* PROMPT
For this exercise, output every line of the data as it stands.

* DATA TO USE

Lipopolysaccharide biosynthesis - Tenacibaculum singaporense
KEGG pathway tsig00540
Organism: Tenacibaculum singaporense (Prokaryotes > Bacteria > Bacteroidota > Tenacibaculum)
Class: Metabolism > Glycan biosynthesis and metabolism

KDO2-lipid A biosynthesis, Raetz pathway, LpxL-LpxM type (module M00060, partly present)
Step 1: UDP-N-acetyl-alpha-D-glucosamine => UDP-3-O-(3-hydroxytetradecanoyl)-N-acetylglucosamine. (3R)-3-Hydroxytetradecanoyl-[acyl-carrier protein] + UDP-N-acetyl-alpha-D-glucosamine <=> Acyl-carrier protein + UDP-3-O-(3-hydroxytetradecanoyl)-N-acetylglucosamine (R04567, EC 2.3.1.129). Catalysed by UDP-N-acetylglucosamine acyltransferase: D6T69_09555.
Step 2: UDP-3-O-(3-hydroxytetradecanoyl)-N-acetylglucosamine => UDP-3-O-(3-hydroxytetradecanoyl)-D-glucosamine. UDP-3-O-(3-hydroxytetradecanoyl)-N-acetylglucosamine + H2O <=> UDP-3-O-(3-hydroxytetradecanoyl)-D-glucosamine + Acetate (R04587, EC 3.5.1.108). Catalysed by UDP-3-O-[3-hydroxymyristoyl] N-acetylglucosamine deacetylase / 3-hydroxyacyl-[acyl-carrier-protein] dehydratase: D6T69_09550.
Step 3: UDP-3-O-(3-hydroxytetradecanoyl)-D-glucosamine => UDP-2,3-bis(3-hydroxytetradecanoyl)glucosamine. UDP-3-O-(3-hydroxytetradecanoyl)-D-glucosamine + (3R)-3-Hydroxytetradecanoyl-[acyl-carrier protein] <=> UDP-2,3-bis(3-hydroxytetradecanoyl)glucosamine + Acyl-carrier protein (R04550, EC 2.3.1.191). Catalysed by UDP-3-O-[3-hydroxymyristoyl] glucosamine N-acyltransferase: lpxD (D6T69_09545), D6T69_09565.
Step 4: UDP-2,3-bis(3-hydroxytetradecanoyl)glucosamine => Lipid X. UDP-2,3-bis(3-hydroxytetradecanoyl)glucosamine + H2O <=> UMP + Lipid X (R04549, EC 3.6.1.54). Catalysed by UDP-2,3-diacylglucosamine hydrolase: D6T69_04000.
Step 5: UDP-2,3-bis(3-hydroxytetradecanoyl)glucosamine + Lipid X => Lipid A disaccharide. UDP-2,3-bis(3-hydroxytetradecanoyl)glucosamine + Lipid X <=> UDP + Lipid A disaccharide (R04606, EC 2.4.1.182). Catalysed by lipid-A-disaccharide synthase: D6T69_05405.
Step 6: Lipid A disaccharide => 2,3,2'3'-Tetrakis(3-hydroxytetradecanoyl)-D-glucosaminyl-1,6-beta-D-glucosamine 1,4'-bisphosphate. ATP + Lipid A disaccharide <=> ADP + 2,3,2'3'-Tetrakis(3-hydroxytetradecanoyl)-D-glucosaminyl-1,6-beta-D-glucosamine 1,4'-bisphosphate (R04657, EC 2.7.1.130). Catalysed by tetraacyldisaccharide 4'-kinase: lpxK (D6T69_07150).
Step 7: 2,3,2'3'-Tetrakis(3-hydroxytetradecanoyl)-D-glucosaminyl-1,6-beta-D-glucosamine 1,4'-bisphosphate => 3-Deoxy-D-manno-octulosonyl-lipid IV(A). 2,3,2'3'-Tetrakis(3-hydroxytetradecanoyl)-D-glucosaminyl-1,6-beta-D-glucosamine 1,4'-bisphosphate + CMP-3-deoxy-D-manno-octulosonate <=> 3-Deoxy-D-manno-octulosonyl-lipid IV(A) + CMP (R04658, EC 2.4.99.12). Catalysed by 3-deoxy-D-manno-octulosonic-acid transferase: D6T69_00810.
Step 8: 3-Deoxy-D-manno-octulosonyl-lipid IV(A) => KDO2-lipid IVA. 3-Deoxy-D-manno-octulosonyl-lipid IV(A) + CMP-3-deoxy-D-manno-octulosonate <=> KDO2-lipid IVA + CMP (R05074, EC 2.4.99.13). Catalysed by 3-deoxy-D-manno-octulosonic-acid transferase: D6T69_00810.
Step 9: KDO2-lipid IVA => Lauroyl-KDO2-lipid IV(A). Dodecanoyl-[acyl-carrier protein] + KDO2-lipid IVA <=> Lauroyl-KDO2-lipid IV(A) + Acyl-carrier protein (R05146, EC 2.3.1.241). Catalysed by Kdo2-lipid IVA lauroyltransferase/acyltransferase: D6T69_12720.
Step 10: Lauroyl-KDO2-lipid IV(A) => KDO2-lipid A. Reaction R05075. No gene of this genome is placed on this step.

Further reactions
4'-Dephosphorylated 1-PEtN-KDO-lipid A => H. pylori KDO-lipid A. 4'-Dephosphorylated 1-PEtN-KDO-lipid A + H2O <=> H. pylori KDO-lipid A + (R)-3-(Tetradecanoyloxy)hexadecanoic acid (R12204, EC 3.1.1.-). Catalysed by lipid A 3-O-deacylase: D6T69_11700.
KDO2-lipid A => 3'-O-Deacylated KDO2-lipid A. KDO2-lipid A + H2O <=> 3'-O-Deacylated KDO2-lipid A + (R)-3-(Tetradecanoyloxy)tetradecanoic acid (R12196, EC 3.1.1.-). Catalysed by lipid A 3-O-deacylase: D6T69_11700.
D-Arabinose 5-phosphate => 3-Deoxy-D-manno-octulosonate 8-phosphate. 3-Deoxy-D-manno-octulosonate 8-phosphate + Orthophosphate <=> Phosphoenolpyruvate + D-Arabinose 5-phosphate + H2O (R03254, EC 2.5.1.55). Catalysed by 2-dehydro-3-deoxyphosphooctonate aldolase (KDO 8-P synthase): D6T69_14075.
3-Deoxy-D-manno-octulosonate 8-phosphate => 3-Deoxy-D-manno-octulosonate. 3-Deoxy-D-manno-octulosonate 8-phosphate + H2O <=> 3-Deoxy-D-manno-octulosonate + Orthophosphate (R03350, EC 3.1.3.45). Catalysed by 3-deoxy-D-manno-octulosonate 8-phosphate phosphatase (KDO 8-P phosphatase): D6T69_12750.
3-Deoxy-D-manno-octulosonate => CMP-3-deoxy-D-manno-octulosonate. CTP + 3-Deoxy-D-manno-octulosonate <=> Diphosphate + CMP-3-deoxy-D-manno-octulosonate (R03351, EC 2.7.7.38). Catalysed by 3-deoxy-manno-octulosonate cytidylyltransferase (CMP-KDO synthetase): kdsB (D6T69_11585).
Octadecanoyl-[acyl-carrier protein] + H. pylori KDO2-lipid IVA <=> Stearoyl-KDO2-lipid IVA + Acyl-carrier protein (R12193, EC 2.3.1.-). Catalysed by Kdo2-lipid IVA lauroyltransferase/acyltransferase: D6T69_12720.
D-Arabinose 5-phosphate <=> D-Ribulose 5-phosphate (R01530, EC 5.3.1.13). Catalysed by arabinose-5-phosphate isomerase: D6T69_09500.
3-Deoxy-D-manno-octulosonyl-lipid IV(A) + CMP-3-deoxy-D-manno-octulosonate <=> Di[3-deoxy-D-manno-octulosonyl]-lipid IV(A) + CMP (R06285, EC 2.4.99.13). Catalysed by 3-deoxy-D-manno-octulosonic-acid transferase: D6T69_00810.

* SOLUTION TO THIS EXERCISE
Lipopolysaccharide biosynthesis - Tenacibaculum singaporense
KEGG pathway tsig00540
Organism: Tenacibaculum singaporense (Prokaryotes > Bacteria > Bacteroidota > Tenacibaculum)
Class: Metabolism > Glycan biosynthesis and metabolism

KDO2-lipid A biosynthesis, Raetz pathway, LpxL-LpxM type (module M00060, partly present)
Step 1: UDP-N-acetyl-alpha-D-glucosamine => UDP-3-O-(3-hydroxytetradecanoyl)-N-acetylglucosamine. (3R)-3-Hydroxytetradecanoyl-[acyl-carrier protein] + UDP-N-acetyl-alpha-D-glucosamine <=> Acyl-carrier protein + UDP-3-O-(3-hydroxytetradecanoyl)-N-acetylglucosamine (R04567, EC 2.3.1.129). Catalysed by UDP-N-acetylglucosamine acyltransferase: D6T69_09555.
Step 2: UDP-3-O-(3-hydroxytetradecanoyl)-N-acetylglucosamine => UDP-3-O-(3-hydroxytetradecanoyl)-D-glucosamine. UDP-3-O-(3-hydroxytetradecanoyl)-N-acetylglucosamine + H2O <=> UDP-3-O-(3-hydroxytetradecanoyl)-D-glucosamine + Acetate (R04587, EC 3.5.1.108). Catalysed by UDP-3-O-[3-hydroxymyristoyl] N-acetylglucosamine deacetylase / 3-hydroxyacyl-[acyl-carrier-protein] dehydratase: D6T69_09550.
Step 3: UDP-3-O-(3-hydroxytetradecanoyl)-D-glucosamine => UDP-2,3-bis(3-hydroxytetradecanoyl)glucosamine. UDP-3-O-(3-hydroxytetradecanoyl)-D-glucosamine + (3R)-3-Hydroxytetradecanoyl-[acyl-carrier protein] <=> UDP-2,3-bis(3-hydroxytetradecanoyl)glucosamine + Acyl-carrier protein (R04550, EC 2.3.1.191). Catalysed by UDP-3-O-[3-hydroxymyristoyl] glucosamine N-acyltransferase: lpxD (D6T69_09545), D6T69_09565.
Step 4: UDP-2,3-bis(3-hydroxytetradecanoyl)glucosamine => Lipid X. UDP-2,3-bis(3-hydroxytetradecanoyl)glucosamine + H2O <=> UMP + Lipid X (R04549, EC 3.6.1.54). Catalysed by UDP-2,3-diacylglucosamine hydrolase: D6T69_04000.
Step 5: UDP-2,3-bis(3-hydroxytetradecanoyl)glucosamine + Lipid X => Lipid A disaccharide. UDP-2,3-bis(3-hydroxytetradecanoyl)glucosamine + Lipid X <=> UDP + Lipid A disaccharide (R04606, EC 2.4.1.182). Catalysed by lipid-A-disaccharide synthase: D6T69_05405.
Step 6: Lipid A disaccharide => 2,3,2'3'-Tetrakis(3-hydroxytetradecanoyl)-D-glucosaminyl-1,6-beta-D-glucosamine 1,4'-bisphosphate. ATP + Lipid A disaccharide <=> ADP + 2,3,2'3'-Tetrakis(3-hydroxytetradecanoyl)-D-glucosaminyl-1,6-beta-D-glucosamine 1,4'-bisphosphate (R04657, EC 2.7.1.130). Catalysed by tetraacyldisaccharide 4'-kinase: lpxK (D6T69_07150).
Step 7: 2,3,2'3'-Tetrakis(3-hydroxytetradecanoyl)-D-glucosaminyl-1,6-beta-D-glucosamine 1,4'-bisphosphate => 3-Deoxy-D-manno-octulosonyl-lipid IV(A). 2,3,2'3'-Tetrakis(3-hydroxytetradecanoyl)-D-glucosaminyl-1,6-beta-D-glucosamine 1,4'-bisphosphate + CMP-3-deoxy-D-manno-octulosonate <=> 3-Deoxy-D-manno-octulosonyl-lipid IV(A) + CMP (R04658, EC 2.4.99.12). Catalysed by 3-deoxy-D-manno-octulosonic-acid transferase: D6T69_00810.
Step 8: 3-Deoxy-D-manno-octulosonyl-lipid IV(A) => KDO2-lipid IVA. 3-Deoxy-D-manno-octulosonyl-lipid IV(A) + CMP-3-deoxy-D-manno-octulosonate <=> KDO2-lipid IVA + CMP (R05074, EC 2.4.99.13). Catalysed by 3-deoxy-D-manno-octulosonic-acid transferase: D6T69_00810.
Step 9: KDO2-lipid IVA => Lauroyl-KDO2-lipid IV(A). Dodecanoyl-[acyl-carrier protein] + KDO2-lipid IVA <=> Lauroyl-KDO2-lipid IV(A) + Acyl-carrier protein (R05146, EC 2.3.1.241). Catalysed by Kdo2-lipid IVA lauroyltransferase/acyltransferase: D6T69_12720.
Step 10: Lauroyl-KDO2-lipid IV(A) => KDO2-lipid A. Reaction R05075. No gene of this genome is placed on this step.

Further reactions
4'-Dephosphorylated 1-PEtN-KDO-lipid A => H. pylori KDO-lipid A. 4'-Dephosphorylated 1-PEtN-KDO-lipid A + H2O <=> H. pylori KDO-lipid A + (R)-3-(Tetradecanoyloxy)hexadecanoic acid (R12204, EC 3.1.1.-). Catalysed by lipid A 3-O-deacylase: D6T69_11700.
KDO2-lipid A => 3'-O-Deacylated KDO2-lipid A. KDO2-lipid A + H2O <=> 3'-O-Deacylated KDO2-lipid A + (R)-3-(Tetradecanoyloxy)tetradecanoic acid (R12196, EC 3.1.1.-). Catalysed by lipid A 3-O-deacylase: D6T69_11700.
D-Arabinose 5-phosphate => 3-Deoxy-D-manno-octulosonate 8-phosphate. 3-Deoxy-D-manno-octulosonate 8-phosphate + Orthophosphate <=> Phosphoenolpyruvate + D-Arabinose 5-phosphate + H2O (R03254, EC 2.5.1.55). Catalysed by 2-dehydro-3-deoxyphosphooctonate aldolase (KDO 8-P synthase): D6T69_14075.
3-Deoxy-D-manno-octulosonate 8-phosphate => 3-Deoxy-D-manno-octulosonate. 3-Deoxy-D-manno-octulosonate 8-phosphate + H2O <=> 3-Deoxy-D-manno-octulosonate + Orthophosphate (R03350, EC 3.1.3.45). Catalysed by 3-deoxy-D-manno-octulosonate 8-phosphate phosphatase (KDO 8-P phosphatase): D6T69_12750.
3-Deoxy-D-manno-octulosonate => CMP-3-deoxy-D-manno-octulosonate. CTP + 3-Deoxy-D-manno-octulosonate <=> Diphosphate + CMP-3-deoxy-D-manno-octulosonate (R03351, EC 2.7.7.38). Catalysed by 3-deoxy-manno-octulosonate cytidylyltransferase (CMP-KDO synthetase): kdsB (D6T69_11585).
Octadecanoyl-[acyl-carrier protein] + H. pylori KDO2-lipid IVA <=> Stearoyl-KDO2-lipid IVA + Acyl-carrier protein (R12193, EC 2.3.1.-). Catalysed by Kdo2-lipid IVA lauroyltransferase/acyltransferase: D6T69_12720.
D-Arabinose 5-phosphate <=> D-Ribulose 5-phosphate (R01530, EC 5.3.1.13). Catalysed by arabinose-5-phosphate isomerase: D6T69_09500.
3-Deoxy-D-manno-octulosonyl-lipid IV(A) + CMP-3-deoxy-D-manno-octulosonate <=> Di[3-deoxy-D-manno-octulosonyl]-lipid IV(A) + CMP (R06285, EC 2.4.99.13). Catalysed by 3-deoxy-D-manno-octulosonic-acid transferase: D6T69_00810.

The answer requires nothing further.